Он сваливает вину на продукты. На кухне луковицы пускают побеги прямо сквозь сетку. Картошка зеленеет от одного его взгляда. Вода становится слаще, в раковине цветут лилии. На свет он, кажется, тоже как-то влияет. Взрывается с грохотом стеклянная посуда — это ожившие приправы распирают свои банки, а тесто поднимается, как на чертовой печке. Против ожиданий, его дерьмо пахнет дерьмом — я бы даже сказала, дерьмом в квадрате.

Он толстеет. Его угловатые черты сглаживаются, отметины на шее выцветают до фарфоровой голубизны. Еще годик, говорит он, и я стану голым и пухленьким и буду парить над тобой с гирляндами. Я ребенка-то не хочу — говорю — а уж херувима, так вообще…

Теперь он все время разговаривает с телевизором — не хуже всех нас. «Да шевелись ты!», — говорит он. «Ага, опять начали с брехни за здравие», — говорит он. Еще он плачет и переключает каналы — боюсь, без помощи пульта. Как-то раз прихожу вечером с работы: экран пустой, а из динамиков льется музыка. Похоже, Де Валера и Кеннеди опять умерли, да еще и в один день, или где-то бесшумно упала бомба и мы катим добровольно и с песнями к концу света. Тут прорезался типичный рекламный тарарам, и до меня дошло, что это просто картинка барахлит.

В центре экрана сидела точка, вроде той искорки света из стародавних времен — помните, выключаешь телевизор, а она медленно-медленно гаснет? Подхожу врезать ящику по ушам. Бум. Телевизор разражается овацией. Стивен заливается своим характерным смехом, преисполненным небесной радости. Он закрасил экран странной, какой-то лучезарной черной краской, а в середине поместил маленькое, удивительно детально проработанное изображение луны.

Под черным слоем скачут картинки, суматошные и слепые — скованные, как муж с женой, занимающиеся любовью в доме родителей, как хороводные пляски вокруг гроба.

Но луна прекрасна.
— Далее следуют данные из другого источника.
# ear development

Organism: Mus musculus
Source: Gene Ontology annotations
Aspect: biological process
Evidence codes: IEA electronic annotation; IGI genetic interaction; IMP mutant phenotype; ISO sequence orthology; ISS sequence or structural similarity

The process whose specific outcome is the progression of the ear over time, from its formation to the mature structure. The ear is the sense organ in vertebrates that is specialized for the detection of sound, and the maintenance of balance. Includes the outer ear and middle ear, which collect and transmit sound waves; and the inner ear, which contains the organs of balance and (except in fish) hearing. Also includes the pinna, the visible part of the outer ear, present in some mammals.

Genes annotated directly (19):
- A2ml1 (alpha-2-macroglobulin like 1): acts upstream of or within, IMP (occurs in middle ear) PMID:38759260
- Bmp5 (bone morphogenetic protein 5): acts upstream of or within, IMP PMID:26234751
- Gata3 (GATA binding protein 3): involved in, ISS; IEA; ISO
- Bcl2l11 (BCL2 like 11): acts upstream of or within, IGI with Bcl2 PMID:11709185
- Gsc (goosecoid homeobox): acts upstream of or within, IMP (results in development of malleus) PMID:7555718; IMP (results in development of tympanic ring) PMID:7555718
- Blvra (biliverdin reductase A): acts upstream of or within, IMP PMID:25239864
- Rdh10 (retinol dehydrogenase 10 (all-trans)): acts upstream of or within, IMP PMID:17473173
- Tcf15 (transcription factor 15): acts upstream of or within, IMP (results in development of ear) PMID:8955271
- Bcl2 (B cell leukemia/lymphoma 2): acts upstream of or within, IGI with Bcl2l11 PMID:11709185; IMP PMID:11709185; IMP (results in development of ear) PMID:8170972
- Ddr1 (discoidin domain receptor family, member 1): acts upstream of or within, IMP (results in development of outer ear) PMID:11283268
- Nfix (nuclear factor I/X): involved in, IMP PMID:18477394
- Shroom2 (shroom family member 2): involved in, ISS PMID:16987870
- Spag6l (sperm associated antigen 6-like): acts upstream of or within, IMP PMID:25748314
- Fgfr1 (fibroblast growth factor receptor 1): acts upstream of or within, IMP PMID:26234751
- Prkra (protein kinase, interferon inducible double stranded RNA dependent activator): acts upstream of or within, IMP PMID:26234751
- Hmx3 (H6 homeobox 3): involved in, IMP PMID:14695375
- Dlx5 (distal-less homeobox 5): acts upstream of or within, IMP (results in development of middle ear mesenchyme) PMID:16330189
- Ece1 (endothelin converting enzyme 1): involved in, IEA; ISO
- Stra6 (stimulated by retinoic acid gene 6): involved in, ISO

Further genes annotated to more specific terms (260):
Abr, Adam10, Adgrv1, Aldh1a3, Alg10, Alms1, Ankrd24, Anp32b, Ap3d1, Atg4b, Atg5, Atoh1, Atp2b2, Atp6v1b1, Atp8a2, Atp8b1, Bcr, Bdnf, Bloc1s5, Bloc1s6, Bmp2, Bmp4, Bmper, C1qb, C1qtnf5,
Calb1, Ccm2, Ccna2, Cdh1, Cdh23, Cdkn1b, Cebpa, Cebpd, Cecr2, Celsr1, Cep290, Chd7, Chrna10, Chrna9, Clic5, Clrn1, Clrn2, Col11a1, Col2a1, Cthrc1, Cux1, Cxcl14, Cys1, Cytl1, Dchs1,
Diaph3, Dicer1, Dll1, Dlx6, Duox2, Dvl1, Dvl2, Dvl3, Edn1, Ednra, Elmod3, Enpp1, Epha4, Ephb2, Esrrb, Eya1, Eya4, Fat4, Fgf10, Fgf20, Fgf3, Fgf8, Fgf9, Fgfr2, Fgfr3,
Foxg1, Foxi1, Frem2, Frzb, Fzd2, Fzd3, Fzd6, Gabra5, Gabrb2, Gabrb3, Gas1, Gata2, Gbx2, Get1, Gfi1, Gjb2, Gjb6, Gli2, Gli3, Grhl3, Grxcr1, Grxcr2, Gsdme, H2-DMa, H2-K1,
H2-T23, Hes1, Hes5, Hesx1, Hey1, Hey2, Hmx2, Hoxa1, Hoxa13, Hoxa2, Hpca, Hpn, Ifi204, Ift20, Ift27, Ift88, Igf1, Igfbp7, Insig1, Insig2, Itga8, Jag1, Jag2, Kcnk3, Kcnma1,
Kcnq1, Kcnq4, Kif3a, Lgr5, Lhfpl5, Lhx3, Lin7a, Lrig1, Lrig3, Lrp10, Maf, Mafb, Mapk1, Mapk3, Mapkapk2, Mcm2, Mcoln3, Minar2, Mir96, Mks1, Mpv17, Msx1, Myc, Myo15a, Myo3a,
Myo3b, Myo6, Myo7a, Naglu, Nectin1, Nectin3, Neurod1, Neurog1, Nherf1, Nipbl, Nkx3-2, Nog, Notch1, Nox3, Nr4a3, Ntn1, Ntrk3, Oc90, Osr1, Osr2, Otog, Otogl, Otol1, Otop1, Otx1,
Otx2, Pafah1b1, Pax2, Pax8, Pcdh15, Pdzd7, Phox2b, Pi4kb, Pjvk, Plppr4, Pls1, Pou3f4, Pou4f3, Prox1, Prrx1, Prrx2, Psap, Ptk7, Ptpn11, Ptprq, Rac1, Rbpj, Rest, Ripor2, Ror1,
Ror2, Rpgrip1l, Rpl38, Rubie, Scrib, Sdc4, Sec24b, Shh, Six1, Six2, Six4, Slc17a8, Slc25a27, Slc26a5, Slc30a4, Slc44a4, Slc4a7, Slitrk6, Sobp, Sod1, Sox2, Sox9, Sparc, Spry2, Stox1,
Strc, Tbx1, Tbx18, Tbx2, Tbx3, Tcap, Tecta, Tfap2a, Tgfb1, Tgfb2, Tifab, Tmc1, Tmie, Tomt, Tprn, Triobp, Trip11, Tshr, Tshz1, Tsku, Ttc39c, Ttc8, Ush1c, Ush1g, Ush2a,
Vangl2, Wdpcp, Wdr19, Whrn, Wnt1, Wnt3a, Wnt5a, Zeb1, Zic1, Zic3

Identifier: GO:0043583
Synonyms: hearing organ development
Parent terms: is a sensory organ development
Child terms with annotated genes: ear morphogenesis (154); inner ear development (245)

Луна даже в телевизоре выглядит красивой. Интересно, почему у нее такой опечаленный вид. Море Спокойствия, Болото Сна, Море Изобилия — точно штукатурка, облезающая со стены. Голос моего отца, тихо перечисляющий их под бескрайним небом (если мать не ошибается), под черный шум волн; Лунные Альпы, Озеро Грез. Вот и они: приткнулись где-то в Спокойствии, два человека и жестянка. Ты их увидишь, только вглядись как следует.

— Ну шутник! — сказала я. — Ну остряк! А теперь, прежде чем ложиться спать, отскреби все это дело.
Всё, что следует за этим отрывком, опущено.